*** Records for this task Section Begins ***

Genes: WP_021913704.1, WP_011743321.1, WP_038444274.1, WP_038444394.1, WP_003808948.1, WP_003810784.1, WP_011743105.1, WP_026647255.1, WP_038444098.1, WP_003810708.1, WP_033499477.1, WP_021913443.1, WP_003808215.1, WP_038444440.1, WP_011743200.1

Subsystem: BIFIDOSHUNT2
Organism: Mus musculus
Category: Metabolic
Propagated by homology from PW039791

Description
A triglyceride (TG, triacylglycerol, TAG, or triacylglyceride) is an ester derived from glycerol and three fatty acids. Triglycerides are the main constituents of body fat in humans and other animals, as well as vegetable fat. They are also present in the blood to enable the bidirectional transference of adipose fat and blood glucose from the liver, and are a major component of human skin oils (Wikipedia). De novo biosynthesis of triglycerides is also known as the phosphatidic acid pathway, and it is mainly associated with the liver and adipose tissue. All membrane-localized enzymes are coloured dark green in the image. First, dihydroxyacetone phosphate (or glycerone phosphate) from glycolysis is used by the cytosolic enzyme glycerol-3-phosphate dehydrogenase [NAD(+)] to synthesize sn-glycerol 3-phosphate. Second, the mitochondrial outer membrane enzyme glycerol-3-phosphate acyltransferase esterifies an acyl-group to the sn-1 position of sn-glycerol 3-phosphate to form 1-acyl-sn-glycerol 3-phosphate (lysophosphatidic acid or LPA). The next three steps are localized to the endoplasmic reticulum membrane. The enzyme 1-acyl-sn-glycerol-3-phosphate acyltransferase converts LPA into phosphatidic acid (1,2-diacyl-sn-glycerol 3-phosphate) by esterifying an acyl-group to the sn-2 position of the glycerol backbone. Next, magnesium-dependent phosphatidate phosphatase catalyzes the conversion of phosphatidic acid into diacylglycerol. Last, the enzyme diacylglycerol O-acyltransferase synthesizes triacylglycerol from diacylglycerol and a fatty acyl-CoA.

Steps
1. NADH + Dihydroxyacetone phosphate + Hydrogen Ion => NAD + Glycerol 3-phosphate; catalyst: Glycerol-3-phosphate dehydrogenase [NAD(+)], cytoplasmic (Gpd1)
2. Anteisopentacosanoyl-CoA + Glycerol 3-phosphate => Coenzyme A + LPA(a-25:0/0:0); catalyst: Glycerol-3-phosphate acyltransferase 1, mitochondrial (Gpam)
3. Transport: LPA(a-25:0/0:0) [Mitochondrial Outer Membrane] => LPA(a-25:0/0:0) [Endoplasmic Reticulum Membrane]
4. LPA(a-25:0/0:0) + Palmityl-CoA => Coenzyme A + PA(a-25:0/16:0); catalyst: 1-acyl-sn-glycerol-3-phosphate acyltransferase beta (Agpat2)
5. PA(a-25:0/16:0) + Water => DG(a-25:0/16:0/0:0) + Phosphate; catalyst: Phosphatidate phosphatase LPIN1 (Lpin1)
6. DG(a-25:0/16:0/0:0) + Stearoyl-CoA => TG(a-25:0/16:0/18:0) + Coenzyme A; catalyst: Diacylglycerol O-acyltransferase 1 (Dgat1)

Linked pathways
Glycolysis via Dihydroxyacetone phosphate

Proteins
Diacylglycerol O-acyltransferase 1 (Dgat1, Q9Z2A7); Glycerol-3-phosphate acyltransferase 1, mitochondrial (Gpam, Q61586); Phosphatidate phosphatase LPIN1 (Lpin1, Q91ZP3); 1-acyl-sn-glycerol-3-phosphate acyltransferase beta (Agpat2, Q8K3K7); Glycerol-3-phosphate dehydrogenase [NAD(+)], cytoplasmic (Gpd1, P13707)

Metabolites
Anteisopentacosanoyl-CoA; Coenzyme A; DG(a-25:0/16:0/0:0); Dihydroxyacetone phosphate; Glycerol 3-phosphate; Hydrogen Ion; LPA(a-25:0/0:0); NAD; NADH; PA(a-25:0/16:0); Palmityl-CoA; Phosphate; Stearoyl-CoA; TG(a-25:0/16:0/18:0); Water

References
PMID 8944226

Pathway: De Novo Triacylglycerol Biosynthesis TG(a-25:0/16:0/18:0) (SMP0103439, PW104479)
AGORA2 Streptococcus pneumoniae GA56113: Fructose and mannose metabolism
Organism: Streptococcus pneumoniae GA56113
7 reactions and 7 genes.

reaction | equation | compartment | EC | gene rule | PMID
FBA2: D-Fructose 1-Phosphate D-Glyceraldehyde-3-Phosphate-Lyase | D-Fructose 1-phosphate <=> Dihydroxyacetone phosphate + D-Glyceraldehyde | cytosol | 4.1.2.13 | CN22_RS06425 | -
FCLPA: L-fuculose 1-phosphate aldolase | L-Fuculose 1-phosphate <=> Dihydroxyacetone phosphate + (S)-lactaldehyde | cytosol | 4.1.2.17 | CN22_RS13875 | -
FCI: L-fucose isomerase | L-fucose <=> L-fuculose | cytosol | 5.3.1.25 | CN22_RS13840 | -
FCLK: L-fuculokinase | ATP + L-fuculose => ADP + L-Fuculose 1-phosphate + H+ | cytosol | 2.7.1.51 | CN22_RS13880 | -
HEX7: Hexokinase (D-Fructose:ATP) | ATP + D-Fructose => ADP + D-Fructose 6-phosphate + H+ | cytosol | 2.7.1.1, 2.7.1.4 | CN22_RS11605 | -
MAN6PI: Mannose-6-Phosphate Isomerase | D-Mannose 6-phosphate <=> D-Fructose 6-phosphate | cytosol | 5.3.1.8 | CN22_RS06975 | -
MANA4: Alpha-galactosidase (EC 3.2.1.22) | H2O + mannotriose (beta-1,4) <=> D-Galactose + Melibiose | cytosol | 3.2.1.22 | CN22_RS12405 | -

*** Records for this task Section Ends ***

Return, with no change at all, every line in the entries above from the line containing "Category: Metabolic" through the line containing "Description".

Category: Metabolic
Propagated by homology from PW039791

Description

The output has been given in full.